Below are entries; output exactly the lines from the one with "- Spp1 (PMID 15318939)" to the one with "HMOX1 protein] (PMID 39360521)", both included, and nothing else.

Stored items:
■ ■ ■ ■ ■

selenomethylselenocysteine
Mus musculus, Comparative Toxicogenomics Database, MeSH C002979

Selenomethylselenocysteine results in decreased expression of protein:
- Ar, Klkb1 (PMID 16637076)
- Prkce, Prkcz (PMID 10656618)
- Spp1 (PMID 15318939)

Selenomethylselenocysteine results in increased expression of mRNA:
- Ddit3, Gadd45a, Ppp1r15a (PMID 10656618)

Selenomethylselenocysteine metabolite results in increased expression of protein:
- Bmf (PMID 25321483)

Selenomethylselenocysteine results in increased activity of protein:
- Casp3 (PMID 15318939)

Interactions in context:
- selenomethylselenocysteine inhibits the reaction [Diethylhexyl Phthalate results in increased expression of ALOX12 protein] (PMID 39360521)
- selenomethylselenocysteine inhibits the reaction [Diethylhexyl Phthalate results in increased expression of ALOX15 protein] (PMID 39360521)
- selenomethylselenocysteine inhibits the reaction [Diethylhexyl Phthalate results in increased expression of ASCL4 protein] (PMID 39360521)
- selenomethylselenocysteine results in decreased phosphorylation of and results in decreased activity of CDK2 protein (PMID 10656618)
- selenomethylselenocysteine inhibits the reaction [Diethylhexyl Phthalate results in decreased expression of GJA1 protein] (PMID 39360521)
- selenomethylselenocysteine inhibits the reaction [mono-(2-ethylhexyl)phthalate results in decreased expression of GJA1 protein] (PMID 39360521)
- selenomethylselenocysteine inhibits the reaction [Diethylhexyl Phthalate results in decreased expression of GPX4 protein] (PMID 39360521)
- selenomethylselenocysteine inhibits the reaction [mono-(2-ethylhexyl)phthalate results in decreased expression of GPX4 protein] (PMID 39360521)
- selenomethylselenocysteine inhibits the reaction [mono-(2-ethylhexyl)phthalate results in decreased expression of HMOX1 protein] (PMID 39360521)
- selenomethylselenocysteine inhibits the reaction [mono-(2-ethylhexyl)phthalate results in decreased expression of NFE2L2 protein] (PMID 39360521)
- selenomethylselenocysteine inhibits the reaction [Lipopolysaccharides results in increased localization of NFKB1 protein] (PMID 21213327)
- selenomethylselenocysteine inhibits the reaction [Lipopolysaccharides results in increased expression of NOS2 mRNA] (PMID 21213327)
- selenomethylselenocysteine inhibits the reaction [Lipopolysaccharides results in increased expression of NOS2 protein] (PMID 21213327)
- selenomethylselenocysteine inhibits the reaction [Diethylhexyl Phthalate results in decreased expression of OCLN protein] (PMID 39360521)
- selenomethylselenocysteine inhibits the reaction [mono-(2-ethylhexyl)phthalate results in decreased expression of OCLN protein] (PMID 39360521)
- selenomethylselenocysteine inhibits the reaction [Lipopolysaccharides results in increased localization of RELA protein] (PMID 21213327)
- SLC6A19 protein results in increased uptake of selenomethylselenocysteine (PMID 18845132)
- SLC6A20B protein results in increased uptake of selenomethylselenocysteine (PMID 18845132)
- selenomethylselenocysteine inhibits the reaction [Diethylhexyl Phthalate results in decreased expression of TJP1 protein] (PMID 39360521)
- selenomethylselenocysteine inhibits the reaction [mono-(2-ethylhexyl)phthalate results in decreased expression of TJP1 protein] (PMID 39360521)

Effects on cell and tissue processes:
- selenomethylselenocysteine inhibits the reaction [[Diethylhexyl Phthalate affects glutathione metabolic process] which results in decreased abundance of Glutathione], in Testis (PMID 39360521)
- selenomethylselenocysteine inhibits the reaction [[mono-(2-ethylhexyl)phthalate affects glutathione metabolic process] which results in decreased abundance of Glutathione], in Sertoli Cells, Cell Line, Transformed (PMID 39360521)
- selenomethylselenocysteine inhibits the reaction [Diethylhexyl Phthalate results in decreased glutathione peroxidase activity], in Testis (PMID 39360521)
- selenomethylselenocysteine inhibits the reaction [[Diethylhexyl Phthalate affects iron ion homeostasis] which results in increased abundance of Iron], in Testis (PMID 39360521)
- selenomethylselenocysteine inhibits the reaction [[Diethylhexyl Phthalate results in increased lipid oxidation] which results in increased abundance of Malondialdehyde], in Testis (PMID 39360521)
- selenomethylselenocysteine inhibits the reaction [[mono-(2-ethylhexyl)phthalate results in increased lipid oxidation] which results in increased abundance of Malondialdehyde], in Sertoli Cells, Cell Line, Transformed (PMID 39360521)
- selenomethylselenocysteine inhibits the reaction [Diethylhexyl Phthalate results in decreased mitochondrion organization], in Testis (PMID 39360521)
- selenomethylselenocysteine metabolite results in increased positive regulation of histone H3-K9 acetylation, in Colon (PMID 25321483)
- selenomethylselenocysteine inhibits the reaction [[Diethylhexyl Phthalate affects protein modification process] which results in increased abundance of 4-hydroxy-2-nonenal], in Testis (PMID 39360521)
- selenomethylselenocysteine inhibits the reaction [[mono-(2-ethylhexyl)phthalate affects protein modification process] which results in increased abundance of 4-hydroxy-2-nonenal], in Sertoli Cells, Cell Line, Transformed (PMID 39360521)
- selenomethylselenocysteine inhibits the reaction [[mono-(2-ethylhexyl)phthalate results in increased reactive oxygen species metabolic process] which results in increased abundance of Reactive Oxygen Species], in Sertoli Cells, Cell Line, Transformed (PMID 39360521)
- selenomethylselenocysteine inhibits the reaction [Diethylhexyl Phthalate results in decreased superoxide dismutase activity], in Testis (PMID 39360521)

■ ■ ■ ■ ■

[FINISHED EXERCISE]:
- Spp1 (PMID 15318939)

Selenomethylselenocysteine results in increased expression of mRNA:
- Ddit3, Gadd45a, Ppp1r15a (PMID 10656618)

Selenomethylselenocysteine metabolite results in increased expression of protein:
- Bmf (PMID 25321483)

Selenomethylselenocysteine results in increased activity of protein:
- Casp3 (PMID 15318939)

Interactions in context:
- selenomethylselenocysteine inhibits the reaction [Diethylhexyl Phthalate results in increased expression of ALOX12 protein] (PMID 39360521)
- selenomethylselenocysteine inhibits the reaction [Diethylhexyl Phthalate results in increased expression of ALOX15 protein] (PMID 39360521)
- selenomethylselenocysteine inhibits the reaction [Diethylhexyl Phthalate results in increased expression of ASCL4 protein] (PMID 39360521)
- selenomethylselenocysteine results in decreased phosphorylation of and results in decreased activity of CDK2 protein (PMID 10656618)
- selenomethylselenocysteine inhibits the reaction [Diethylhexyl Phthalate results in decreased expression of GJA1 protein] (PMID 39360521)
- selenomethylselenocysteine inhibits the reaction [mono-(2-ethylhexyl)phthalate results in decreased expression of GJA1 protein] (PMID 39360521)
- selenomethylselenocysteine inhibits the reaction [Diethylhexyl Phthalate results in decreased expression of GPX4 protein] (PMID 39360521)
- selenomethylselenocysteine inhibits the reaction [mono-(2-ethylhexyl)phthalate results in decreased expression of GPX4 protein] (PMID 39360521)
- selenomethylselenocysteine inhibits the reaction [mono-(2-ethylhexyl)phthalate results in decreased expression of HMOX1 protein] (PMID 39360521)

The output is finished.